Stored records:

One subsystem of AGORA2 Salmonella enterica subsp enterica serovar Agona str 11 A 05, a genome-scale metabolic model of Salmonella enterica subsp enterica serovar Agona str 11 A 05, version 2.01: 3 reactions and 7 genes.

- L-cysteate(1-) + H+ => CO2 + Taurine in the cytosol. 3-Sulfoalanine Carboxy-Lyase (EC 4.1.1.15, 4.1.1.29), encoded by WP_000978690.1 or WP_001278580.1.
- L-arginine + Taurine <=> Ornithine + Taurocyamine in the cytosol. L-arginine:taurine amidinotransferase, encoded by SA11_RS15565 or WP_000130175.1 or SA11_RS17575 or SA11_RS25315.
- H2O + Hypotaurine + NAD+ <=> H+ + NADH + Taurine in the cytosol. Hypotaurine:NAD+ Oxidoreductase, encoded by WP_000160777.1.

Genes: WP_000978690.1, WP_001278580.1, SA11_RS15565, WP_000130175.1, SA11_RS17575, SA11_RS25315, WP_000160777.1

Subsystem: Taurine and hypotaurine metabolism
L-isoleucine biosynthesis V in an organism or community that the file does not name
Subsystem of filtered-Reactions.tbl (DriesClose/Validation-PaRMMoSaHN), a genome-scale metabolic model of an organism or community that the file does not name. It holds 6 reactions and 1 gene.

1. Acetate:CoA ligase (AMP-forming), EC 6.2.1.1
   ATP + CoA + Acetate -> PPi + H+ + AMP + Acetyl-CoA  (cytosol)

2. ATP:acetate adenylyltransferase, EC 6.2.1.1
   ATP + Acetate -> PPi + Acetyl adenylate  (cytosol)

3. acetyl adenylate:CoA acetyltransferase, EC 6.2.1.1
   CoA + Acetyl adenylate -> H+ + AMP + Acetyl-CoA  (cytosol)

4. L-Leucine:2-oxoglutarate aminotransferase, EC 2.6.1.42
   2-Oxoglutarate + L-Leucine <-> L-Glutamate + 4MOP  (cytosol)
   Genes: MAHDIM_07335

5. L-Valine:2-oxoglutarate aminotransferase, EC 2.6.1.42
   2-Oxoglutarate + L-Valine <-> L-Glutamate + 3-Methyl-2-oxobutanoate  (cytosol)
   Genes: MAHDIM_07335

6. L-Isoleucine:2-oxoglutarate aminotransferase, EC 2.6.1.42
   2-Oxoglutarate + L-Isoleucine <-> L-Glutamate + 3MOP  (cytosol)
   Genes: MAHDIM_07335
One subsystem of AGORA 1.03 Staphylococcus intermedius ATCC 27335, a genome-scale metabolic model of Staphylococcus intermedius ATCC 27335: 141 reactions and 116 genes.

- ATP + H2O → ADP + H+ + phosphate in the cytosol. Demand for ATP, Cytosolic, encoded by g.31991.CDS.192.
- → DNA replication in the cytosol. DNA replication, encoded by g.31991.CDS.1731 and g.31991.CDS.539 and g.31991.CDS.1344 and g.31991.CDS.1823 and g.31991.CDS.270 and g.31991.CDS.375 and g.31991.CDS.545 and unknown gene and g.31991.CDS.1768 and g.31991.CDS.709 and g.31991.CDS.1765 and g.31991.CDS.395 and g.31991.CDS.39 and (g.31991.CDS.79 or g.31991.CDS.1468) and g.31991.CDS.1664 and g.31991.CDS.447 and g.31991.CDS.1033 and (g.31991.CDS.1853 or g.31991.CDS.1154) and unknown gene and g.31991.CDS.1278 and g.31991.CDS.522 and unknown gene and g.31991.CDS.1689.
- → Protein biosynthesis in the cytosol. Protein biosynthesis, encoded by g.31991.CDS.1638 and g.31991.CDS.337 and g.31991.CDS.457 and g.31991.CDS.774 and g.31991.CDS.1498 and g.31991.CDS.873 and g.31991.CDS.1285 and g.31991.CDS.1822 and g.31991.CDS.689 and g.31991.CDS.681 and g.31991.CDS.1908 and g.31991.CDS.68 and (g.31991.CDS.1877 or g.31991.CDS.1431 or g.31991.CDS.1701) and g.31991.CDS.495 and g.31991.CDS.1549 and g.31991.CDS.1100 and g.31991.CDS.811 and g.31991.CDS.1298 and g.31991.CDS.714 and g.31991.CDS.1126 and g.31991.CDS.1651 and g.31991.CDS.1282 and g.31991.CDS.510 and g.31991.CDS.1510 and g.31991.CDS.1279 and g.31991.CDS.1294 and g.31991.CDS.1205 and g.31991.CDS.1374 and g.31991.CDS.1757 and g.31991.CDS.52 and g.31991.CDS.895 and g.31991.CDS.1286 and g.31991.CDS.1847 and g.31991.CDS.1742 and g.31991.CDS.1670 and g.31991.CDS.808 and g.31991.CDS.1846 and g.31991.CDS.1637 and g.31991.CDS.1669 and g.31991.CDS.636 and g.31991.CDS.1568 and g.31991.CDS.1384 and g.31991.CDS.1586 and g.31991.CDS.1663 and g.31991.CDS.1535 and g.31991.CDS.1810 and g.31991.CDS.959 and g.31991.CDS.331 and g.31991.CDS.1491 and g.31991.CDS.573 and unknown gene and g.31991.CDS.1530 and g.31991.CDS.1357 and g.31991.CDS.606 and g.31991.CDS.1805 and g.31991.CDS.1388 and g.31991.CDS.1478 and g.31991.CDS.1897 and g.31991.CDS.1061 and g.31991.CDS.1546 and g.31991.CDS.1182 and g.31991.CDS.1156 and g.31991.CDS.679 and g.31991.CDS.1002 and g.31991.CDS.1713 and g.31991.CDS.64 and g.31991.CDS.1591 and g.31991.CDS.1799 and g.31991.CDS.1834 and g.31991.CDS.1585 and g.31991.CDS.352 and g.31991.CDS.1555 and g.31991.CDS.1027 and g.31991.CDS.1531 and g.31991.CDS.1509 and g.31991.CDS.1611 and g.31991.CDS.773.
- → RNA transcription in the cytosol. RNA transcription, encoded by g.31991.CDS.791 and (g.31991.CDS.1609 or g.31991.CDS.128) and g.31991.CDS.1292 and g.31991.CDS.787 and g.31991.CDS.1778 and g.31991.CDS.1634 and g.31991.CDS.254 and g.31991.CDS.1367 and g.31991.CDS.661 and g.31991.CDS.1579 and g.31991.CDS.405 and g.31991.CDS.1880 and (g.31991.CDS.122 or g.31991.CDS.1668).
Boundary reactions, cytosol, leaves the system: 5-Methylthio-D-ribose; Hydroquinone; L-homocysteine.
Boundary reactions, cytosol, both ways: 4,5-dihydroxy-2,3-pentanedione; Produced biomass; Peptidoglycan polymer (n-1 subunits).
Boundary reactions, extracellular space, both ways: meso-2,6-Diaminoheptanedioate; 2-Demethylmenaquinone 8; 2-Oxobutanoate; L-dopa; 4-hydroxybenzoate; 5-hydroxy-L-tryptophan; acetate; acetaldehyde; N-acetyl-D-glucosamine; Adenine; L-alanine; L-alanyl-L-aspartate; L-alanyl-L-glutamine; L-alanyl-L-glutamate; L-alanylglycine; L-alanyl-L-histidine; L-alanyl-L-leucine; L-alanyl-L-threonine; L-arabinose; Arbutin; L-argininium(1+); L-asparagine; L-aspartate(1-); Biotin; calcium(2+); Cadmium; cellobiose; L-cysteinylglycine; Chloride; carbon dioxide; Co2+; cytosine; Cu2+; L-cysteine; Cytidine; 2-deoxyadenosine; Deoxycytidine; Deoxyguanosine; dopaminium(1+); ethanol; Fe2+; Fe3+; Folate; Formate; D-Fructose; D-Galactose; galactitol; D-Glucosamine; glycolaldehyde; D-glucose; L-glutamine; L-glutamate(1-); Glycine; Glycyl-L-asparagine; Glycyl-L-aspartate; Glycerol; Gly-Cys; Glycyl-L-glutamine; Glycyl-L-glutamate; Glycylleucine; Glycyl-L-methionine; Glycylphenylalanine; Glycylproline; Glycyl-L-tyrosine; Guanine; proton; Water; Hg2+; L-histidine; histamium; L-isoleucine; potassium; (S)-lactate; Lactose; L-leucine; L-lysinium(1+); Maltose; Maltohexaose; maltotriose; D-Mannose; D-Methionine; L-methionine; L-methionyl-L-alanine; L-methionine-R-sulfoxide; L-Methionine Sulfoxide; magnesium; Mn2+; D-Mannitol; Menaquinone 8; Sodium; Nicotinate; Ammonium; Nitrite; Nitrate; O2; octadecanoate (n-C18:0); Ornithine; Lead; L-phenylalanine; Protoheme; hydrogenphosphate; (R)-Pantothenate; propionate; L-proline; Pyridoxamine; Pyridoxal; Pyridoxine; Ubiquinone-8; D-ribose; Riboflavin; Salicin; D-glucitol; L-serine; Siroheme; sulfate; Spermidine; serotonin(1+); Succinate; Sucrose; Thiamin; L-threonine; Thymidine; Trehalose; L-tryptophan; tryptaminium; tyraminium; L-tyrosine; uracil; Uridine; L-valine; Zinc.

Subsystem: Exchange/demand reaction
One subsystem of SRR9205756.asm1 (Gibbons-Lab/2021_microbiome_course_data), a genome-scale metabolic model of an organism or community that the file does not name: 4 reactions and 8 genes.
The model file names no subsystems; reactions are grouped by the subsystem or pathway that their identifiers have in BiGG, VMH, KEGG or MetaCyc.

1. Fatty acid biosynthesis (n-C14:1)
   Dodecanoyl-ACP (n-C12:0ACP) + 2 H+ + Malonyl-[acyl-carrier protein] + NADPH -> Acyl carrier protein + CO2 + H2O + NADP+ + Cis-tetradec-7-enoyl-[acyl-carrier protein] (n-C14:1)  (cytosol)
   Genes: (k141_26_295 and k141_3_19 and k141_72_68 and k141_90_10 and k141_91_149) or (k141_3_19 and k141_70_138 and k141_72_68 and k141_90_10 and k141_91_149)

2. B-ketoacyl synthetase (octadecanoate), EC 2.3.1.41
   Acetyl-CoA + 23 H+ + 8 Malonyl CoA + 16 NADPH -> 8 CO2 + 9 CoA + 7 H2O + 16 NADP+ + Octadecanoate (n-C18:0)  (cytosol)
   Genes: (k141_101_147 and k141_26_295 and k141_90_10 and k141_91_149) or (k141_26_295 and k141_61_3 and k141_72_68 and k141_90_10 and k141_91_149)

3. B-ketoacyl synthetase (n-C18:1)
   Acetyl-CoA + 22 H+ + 8 Malonyl CoA + 15 NADPH -> 8 CO2 + 9 CoA + 7 H2O + 15 NADP+ + Octadecenoate (n-C18:1)  (cytosol)
   Genes: (k141_101_147 and k141_26_295 and k141_90_10 and k141_91_149) or (k141_26_295 and k141_61_3 and k141_72_68 and k141_90_10 and k141_91_149)

4. B-ketoacyl synthetase (n-C16:1)
   Acetyl-CoA + 19 H+ + 7 Malonyl CoA + 13 NADPH -> 7 CO2 + 8 CoA + 6 H2O + Hexadecenoate (n-C16:1) + 13 NADP+  (cytosol)
   Genes: (k141_101_147 and k141_26_295 and k141_90_10 and k141_91_149) or (k141_26_295 and k141_61_3 and k141_72_68 and k141_90_10 and k141_91_149)

Subsystem: Fatty acid synthesis
N-(4-aminobutyl)-3-(2,4-dihydroxy-5-methoxyphenyl)prop-2-enimidic acid = 6-(2-{2-[(4-aminobutyl)-C-hydroxycarbonimidoyl]eth-1-en-1-yl}-5-hydroxy-4-methoxyphenoxy)-3,4,5-trihydroxyoxane-2-carboxylic acid (predicted data)
N-(4-aminobutyl)-3-(2,4-dihydroxy-5-methoxyphenyl)prop-2-enimidic acid = 6-(4-{2-[(4-aminobutyl)-C-hydroxycarbonimidoyl]eth-1-en-1-yl}-5-hydroxy-2-methoxyphenoxy)-3,4,5-trihydroxyoxane-2-carboxylic acid (predicted data)
N-(4-aminobutyl)-3-(3,4-dihydroxy-5-methoxyphenyl)prop-2-enimidic acid = 6-(5-{2-[(4-aminobutyl)-C-hydroxycarbonimidoyl]eth-1-en-1-yl}-2-hydroxy-3-methoxyphenoxy)-3,4,5-trihydroxyoxane-2-carboxylic acid (predicted data)
N-(4-aminobutyl)-3-(3,4-dihydroxy-5-methoxyphenyl)prop-2-enimidic acid = 6-(4-{2-[(4-aminobutyl)-C-hydroxycarbonimidoyl]eth-1-en-1-yl}-2-hydroxy-6-methoxyphenoxy)-3,4,5-trihydroxyoxane-2-carboxylic acid (predicted data)
N-(4-amino-3-hydroxybutyl)-3-(4-hydroxy-3-methoxyphenyl)propanimidic acid = 6-(4-{2-[(4-amino-3-hydroxybutyl)-C-hydroxycarbonimidoyl]ethyl}-2-methoxyphenoxy)-3,4,5-trihydroxyoxane-2-carboxylic acid (predicted data)
N-(4-amino-2-hydroxybutyl)-3-(4-hydroxy-3-methoxyphenyl)propanimidic acid = 6-(4-{2-[(4-amino-2-hydroxybutyl)-C-hydroxycarbonimidoyl]ethyl}-2-methoxyphenoxy)-3,4,5-trihydroxyoxane-2-carboxylic acid (predicted data)
N-(4-aminobutyl)-3-hydroxy-3-(4-hydroxy-3-methoxyphenyl)propanimidic acid = 6-(4-{2-[(4-aminobutyl)-C-hydroxycarbonimidoyl]-1-hydroxyethyl}-2-methoxyphenoxy)-3,4,5-trihydroxyoxane-2-carboxylic acid (predicted data)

WORK TO COMPLETE
Select every line of the records holding the string "acid".

ANSWER TO THIS PROBLEM
1. Fatty acid biosynthesis (n-C14:1)
Subsystem: Fatty acid synthesis
N-(4-aminobutyl)-3-(2,4-dihydroxy-5-methoxyphenyl)prop-2-enimidic acid = 6-(2-{2-[(4-aminobutyl)-C-hydroxycarbonimidoyl]eth-1-en-1-yl}-5-hydroxy-4-methoxyphenoxy)-3,4,5-trihydroxyoxane-2-carboxylic acid (predicted data)
N-(4-aminobutyl)-3-(2,4-dihydroxy-5-methoxyphenyl)prop-2-enimidic acid = 6-(4-{2-[(4-aminobutyl)-C-hydroxycarbonimidoyl]eth-1-en-1-yl}-5-hydroxy-2-methoxyphenoxy)-3,4,5-trihydroxyoxane-2-carboxylic acid (predicted data)
N-(4-aminobutyl)-3-(3,4-dihydroxy-5-methoxyphenyl)prop-2-enimidic acid = 6-(5-{2-[(4-aminobutyl)-C-hydroxycarbonimidoyl]eth-1-en-1-yl}-2-hydroxy-3-methoxyphenoxy)-3,4,5-trihydroxyoxane-2-carboxylic acid (predicted data)
N-(4-aminobutyl)-3-(3,4-dihydroxy-5-methoxyphenyl)prop-2-enimidic acid = 6-(4-{2-[(4-aminobutyl)-C-hydroxycarbonimidoyl]eth-1-en-1-yl}-2-hydroxy-6-methoxyphenoxy)-3,4,5-trihydroxyoxane-2-carboxylic acid (predicted data)
N-(4-amino-3-hydroxybutyl)-3-(4-hydroxy-3-methoxyphenyl)propanimidic acid = 6-(4-{2-[(4-amino-3-hydroxybutyl)-C-hydroxycarbonimidoyl]ethyl}-2-methoxyphenoxy)-3,4,5-trihydroxyoxane-2-carboxylic acid (predicted data)
N-(4-amino-2-hydroxybutyl)-3-(4-hydroxy-3-methoxyphenyl)propanimidic acid = 6-(4-{2-[(4-amino-2-hydroxybutyl)-C-hydroxycarbonimidoyl]ethyl}-2-methoxyphenoxy)-3,4,5-trihydroxyoxane-2-carboxylic acid (predicted data)
N-(4-aminobutyl)-3-hydroxy-3-(4-hydroxy-3-methoxyphenyl)propanimidic acid = 6-(4-{2-[(4-aminobutyl)-C-hydroxycarbonimidoyl]-1-hydroxyethyl}-2-methoxyphenoxy)-3,4,5-trihydroxyoxane-2-carboxylic acid (predicted data)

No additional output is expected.